Carlyle Group has spoken to former Goldman Sachs executive Harvey Schwartz about taking over as the private equity group’s chief executive, as the company tries to complete a protracted search for a new leader after Kewsong Lee’s abrupt resignation in August.
Schwartz, a two-decade veteran of Goldman who left the Wall Street bank in 2018, has discussed taking the top job at Carlyle, said two sources familiar with the matter.
Though Carlyle has been working to conclude its search for a new leader early this year, no decisions have formally been made, cautioned one person briefed on the process.
Schwartz did not respond to a request for comment. Carlyle declined to comment.
Should Schwartz get the job, Carlyle would be recruiting one of Wall Street’s most experienced senior executives. He departed Goldman five years ago after losing out to David Solomon in a contest to take over from Lloyd Blankfein as CEO of the company.
Schwartz had held several top roles at Goldman, including chief financial officer, co-head of the securities division, and co-president and chief operating officer alongside Solomon.
Since leaving Goldman, Schwartz has chaired the board of directors at the Bank of London, a clearing bank, and is also on the board at US online lender SoFi. He was also reportedly a candidate to become CEO of Wells Fargo, a job which ultimately went to Charles Scharf.
His potential appointment comes after a lengthy search during which Carlyle considered internal candidates and a number of high-profile external financial executives.
The group’s search committee had sounded out Goldman president John Waldron, former Morgan Stanley chief operating officer Jonathan Pruzan and Citigroup chief financial officer Mark Mason, people briefed on the search said.
Top internal candidates are Peter Clare, a veteran dealmaker who is chief investment officer of Carlyle’s private equity unit, and Mark Jenkins, head of its fast-growing credit investment operations.
In a memo to employees late last year, Carlyle’s interim chief executive and co-founder William Conway said the New York and Washington-based buyouts pioneer was working to conclude the search in the “near future”.
Conway had previously told employees the $369bn in assets group was looking at candidates with a “demonstrated record of leading high-performing global companies”.
Carlyle is scheduled to report fourth-quarter earnings on February 7.
Schwartz was co-head of Goldman’s securities division in the years during and immediately after the 2008 financial crisis before becoming CFO in 2013. He held the role for four years before being promoted to co-president in January 2017, working alongside Solomon.
A year later, Goldman’s succession plans for Blankfein were clarified when Solomon was named the bank’s sole president, while Schwartz announced his decision to retire from the bank.

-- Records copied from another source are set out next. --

Gene list: heliotrine-2180
Species: Homo sapiens
Database: Harmonizome dataset CMAP Signatures of Differentially Expressed Genes for Small Molecules
Set type: small molecule perturbation
Association: gene-small molecule associations by differential expression of gene following small molecule perturbation
Measurement: gene expression by microarray

Increased expression (96):
TFF2, UPF3A, PKNOX2, CD6, STUM, MAP7, TTLL7, SFTPB, TPD52L1, GRIP2, RHBDF2, KIF5A, STAB1, PAPPA2, SFN, MTHFR, BIN1, OPRL1, SYTL2, GLRB, SORBS3, TCN1, LPAR3, LOC730101, SLC4A4,
KCNMB4, PARP11, GAREM1, IGLL1, DCAKD, FLJ11292, HEG1, ALDOB, SLC35D2, SYDE1, SPTB, DBP, PRKCA, BTNL3, HDAC7, SMPX, MTARC1, SFTPC, SPDEF, SLC15A1, GRM1, PMP22, RUFY3, PNMA8A, GTPBP1,
CEACAM21, CNTNAP1, NDST1, PRLR, GPM6B, CFB, CRYGC, PRKCQ, PAPPA, APOC4, MECOM, SOX2, RBFOX1, NOTCH3, PKNOX1, SPART, PEX16, PCDH9, FGF17, CFAP410, PLSCR3, NOX5, SEL1L, PRSS22, SIM2,
LTBP3, MFAP3L, MASP1, ACRV1, CATSPERZ, EPS15L1, NECTIN2, CPEB3, PRKACA, CDK10, PRODH2, SMR3A, ERICH1, HSD17B1, MMP14, GNB1L, GPR137, HTR2A, TMEM140, ITPR3, N4BP2L2-IT2

Decreased expression (97):
HLA-J, INCENP, ZNF573, KCNS1, CORT, SLC15A3, TRAF1, TUBA4B, APOBEC2, QTRT1, XDH, KRT8P12, RRP1, RNF126P1, RHOBTB2, ANXA2P2, GSTA4, TRPC4AP, IFI6, SLC44A1, CNR2, MICAL3, TAF15, SLC17A9, HERC6,
PCYT2, PARG, EEF2KMT, ASL, LZTS3, TTLL1, PITRM1, DEAF1, ADAM15, CHST2, MXD3, ZNF34, AMPD2, CLCF1, DOLK, IFIT2, IGLL3P, CTSD, MED9, TGFBR1, KLK5, GPR27, NBEA, IQCC, GABARAPL1,
TAS2R10, ISOC2, CHMP6, NKX3-2, NFE2L3, MAPK12, LRRC20, MVD, PLTP, PTPRS, IMPDH1, ADGRE3, SNRPC, WNT16, TICAM1, ADGRG2, ACP3, ACOX2, KLHL28, RNPEPL1, ZNF74, IL22, CORO7, IDI2-AS1, OR12D2,
POM121L2, SFT2D2, PHC1, DOK3, GABRA4, RAB3A, AP5S1, CDK3, MBTPS2, ZNF155, PLPPR3, ABCA7, GLCE, WASF3, XYLT2, TBXAS1, PLA2G7, TRIM45, TEDC2, ME3, CIDEC, CD300C
Setd2 (DataSet_11_285)
Mus musculus, KnockTF

Method: differential expression after knockdown or knockout of a transcription factor or cofactor; direction is not given

Most changed genes, in the source's order (500):
Xist, Prl3d1, Prl8a9, Prl2c3, Prl2c2, Ces1g, Fgf14, Prl7b1, Adh7, Prl3d2, Pla2g4e, Sele, D630029K05Rik, Mir1929, Vmn2r79, Sox10, Tmem150b, Xlr4a, U90926, Xkr9, Col28a1, Gja3, Cadps, Slc7a14, Scn9a,
Gsdmc2, Tmprss11g, Oas1h, Bglap, Nnat, Gria1, Scgn, Mmp25, Enpp6, Tchhl1, Nlrp6, Slc22a2, Tmt1a2, Gm1720, 4930598F16Rik, Prl2c5, 9330159F19Rik, Tmem45a, Grid1, Tacr2, Nkx2-9, Galnt13, Unc5d, Mir484, Zfp804a,
Tmem233, Tbx18, Fxyd1, Hapstr2, Abcc2, Olfml1, Synpr, Slc4a10, Edil3, Tnr, Pdcd1lg2, Dmc1, Dsg1c, Slitrk2, Mgarp, D1Pas1, Padi6, Cnrip1, Fpr2, Dppa4, Prr19, Mir30c-1, Siglec15, 4930515G16Rik, Capn11,
Zfp1005, Dok5, Prl2a1, Gpr149, Lmod3, Gm11201, Pdx1, Akr1c18, Slc5a5, Cntnap5a, Card11, Adamdec1, Ido2, Idi2, Slc39a12, Hmx3, A930016O22Rik, Tmem212, Krt1, Foxb1, Dcc, Gad1, Rhox12, L1td1, Gsdmcl-ps,
Vmn1r43, Rspo3, Kank4, Oprl1, Ralyl, Tmprss11d, Cyp24a1, Tbx22, Sprr2f, Scn4a, Mpl, Gucy2e, Crisp2, Slc5a7, Glp1r, Armc12, Dkk1, Rbp4, Stmn3, Lctl, Nrxn2, Lpar3, Trim58, Srrm3, Kcna4,
Ppp1r3g, Best2, H2-Q1, Rubie, Mir1931, Gm1965, Pou5f2, Gm4349, 4933400F21Rik, C530044C16Rik, Mtcl3, Gsdmc3, Ifi205, Fgf10, Prm1, Chrna9, Cpne4, Jakmip3, Irgc, Pck1, Fmo2, Espnl, Spock1, Bean1, Pcdh10,
Serpinb9e, Gm7168, Hyal6, Gabrb3, Adora3, Tcf23, Chrne, Fabp7, Ryr2, Nr1i2, Oprk1, Ccdc3, Fmo4, Srms, Aadac, Btg4, Otud7a, Kctd8, Armc3, Ptger2, Six3, Cpa6, Il27, Penk, Serpinb12,
Speer1m, D6Ertd474e, Arl14epl, Il11ra3, 4930432M17Rik, B430010I23Rik, 9430041J12Rik, Gm10845, Gm5086, Tppp3, Col23a1, Grp, Pde4c, Sprr2g, Folh1, Gbp6, Tmem132c, Cort, Nxf3, Ctnna3, Fam163a, Lrrc4c, Cd96, Tex29, Dscaml1,
Rnf133, Pld5, Caln1, 1700060C20Rik, 1700110K17Rik, Sprr2h, Sox15, Spmip6, Adamtsl2, Zfp366, Myh13, Adamtsl3, Rims4, Tmc1, Pilrb2, Wfdc18, Arsi, Slc9b2, Mmp13, Prss56, Gp1bb, Ttc9b, Coch, Serpina3n, Tnfsf11,
Drc11, Galnt5, Lrriq4, Morn3, Slc6a13, Dyrk4, Lypd5, Slco2b1, Phxr4, Scg3, Lum, Cfap263, 2810032G03Rik, Actrt3, Kcna6, Ifi44l, Tfap2e, Onecut3, Cstad, Inhbe, Zscan4c, Mtnr1a, 4930583K01Rik, Zfp663, Prtn3,
Xcr1, 4921509C19Rik, Lyg2, Cav3, Vmn1r51, Mir200a, Insl5, Gm4841, Foxr2, 4930503E14Rik, Hus1b, Actl10, D830026I12Rik, Gm11978, E130215H24Rik, Mir1950, Krtap4-8, 4930467D21Rik, Lhb, Serpinb2, Bche, Cdh22, Snph, Crnn, Kprp,
Ambp, Rasgrp4, Mmp1b, Sprr2e, Ddx60, Astn1, Sv2c, Habp2, Stxbp5l, Sod3, Cd28, Kcp, Prokr2, Pou6f2, Asic2, Ciita, Pianp, Nlgn3, Cplx3, Krt13, Rdh16, Timm8a2, 4930547E08Rik, Vgf, Lce1g,
Psd2, Csn3, Ifi203, D030018L15Rik, Hnf4a, Dntt, Tnn, Slc30a3, Foxp2, Trpm1, Acsm2, Lipc, Kcnmb2, Mfap4, Catsperb, Gli2, Catsperg2, Tmem202, Treml2, Trim75, Slfn1, Rasgef1b, 1110028F18Rik, Ctla2a, Apol9a,
Sp8, Abcc8, Vstm2a, Ecel1, Npy, Stk32c, 9130024F11Rik, Kcnip1, Psg19, Tll2, Rlbp1, 2010308F09Rik, Ebf2, Qprt, Irs3, Gm20753, Camk2a, Clrn3, Mlph, Tnnc2, Shc3, Sox30, Stmn2, Dmrta1, Myrf,
Il12rb1, Fscn2, Cd22, Muc15, Nrgn, Popdc2, Myrfl, Pla2g5, Pyroxd2, Fam171b, Oas3, Foxf2, Rspo4, Apbb1ip, Tgtp2, Btnl9, Abcb4, Meox1, Pax3, Zp3, Cadm3, Scube2, Wnt2, Tex22, H2-M2,
Gsdma2, Slc13a3, Zc2hc1b, Slc7a15, Asgr1, Foxg1, Tomm20l, Trpc7, Esx1, Hes7, Crip3, Jakmip2, Cplx4, Cd6, Ms4a10, Col19a1, Lrat, Hes3, Klrg1, Atp2b2, Acan, Stx1b, Mmp21, Tpte, Isl2,
Trf, Pkd1l2, C8a, Trpm8, H2-Aa, Pln, Cldnd2, Got1l1, Prima1, Notum, Ifnk, Hfm1, A530064D06Rik, Nkx2-6, Gm4922, Fpr1, Adra1a, 4933440M02Rik, Mc4r, Kcnv2, Speer4b, Prss38, Dscam, Abca16, Cacng8,
4931431C16Rik, 4933427D06Rik, Tas2r135, Kcnq3, Cngb3, Mab21l1, Ppp1r2-ps3, Tsks, Fmr1nb, Mir10b, Mir98, Mir107, Cma2, Dsg1a, Runx3, Dppa2, Smim9, Cyp2d37-ps, Gm15217, 5730416F02Rik, Cyp2j8, Gm15987, 4933406I18Rik, Mir1934, Mir1947,
Abhd12b, Zscan4d, Kcnmb3, Mir3091, Spata31e3, Gm5177, 9330175M20Rik, Lce1d, C030018K13Rik, Zfpm2, Keg1, Ltf, Agt, Ptx3, Thy1, Optc, Rtp4, Krt17, Pax5, Hand1, Prl7d1, Gtsf1l, Fut9, Egfl6, Ifi202b,
Syndig1, Dema1, Muc2, 0610043K17Rik, Aatk, Acvr1c, Edn3, Anks4b, Aard, Vwa7, Shank1, Ifit1, Ly6c2, Lipk, Yipf7, Cdhr2, Npy1r, Gsg1l, Smyd1, Psg20, Spag8, Cyp2c65, Myo18b, 1700125H03Rik, Chgb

During his tenure at Goldman, Schwartz was best known for his operational skills, helping to steer the bank’s vaunted trading division through the financial turmoil of the 2008 crisis and manage risk exposures.
Later, as CFO, he was tasked with helping Goldman adapt its overall operations for a stricter regulatory environment in the wake of the 2010 Dodd Frank Act and the implementation of Basel III.
The news was first reported by Semafor.